## [TASK DETAILS]
Return each of the entries below precisely as it appears.

## [SUPPLIED MATERIAL]
Paper: PMC9687654
Gene lists read by software from the paper's tables and supplementary files (Rummagene). Names were converted to human gene symbols, whatever the organism studied; row order is not kept.

Column: bioengineering-09-00655.nxml--Target_Gene
Caption: (TaqMan) Primer Design Tool (GenScript, Piscataway, NJ, USA) and synthesized by Lytech (Moscow, Russia) (**Table 1**)  Primer and probe sequences of related genes for qPCR18S rRNABCL2BCL2L1RAC1CAV1CASP3BAX
Genes (6): RAC1, BCL2L1, CASP3, BAX, CAV1, BCL2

## [EXERCISE ANSWER]
Paper: PMC9687654
Gene lists read by software from the paper's tables and supplementary files (Rummagene). Names were converted to human gene symbols, whatever the organism studied; row order is not kept.

Column: bioengineering-09-00655.nxml--Target_Gene
Caption: (TaqMan) Primer Design Tool (GenScript, Piscataway, NJ, USA) and synthesized by Lytech (Moscow, Russia) (**Table 1**)  Primer and probe sequences of related genes for qPCR18S rRNABCL2BCL2L1RAC1CAV1CASP3BAX
Genes (6): RAC1, BCL2L1, CASP3, BAX, CAV1, BCL2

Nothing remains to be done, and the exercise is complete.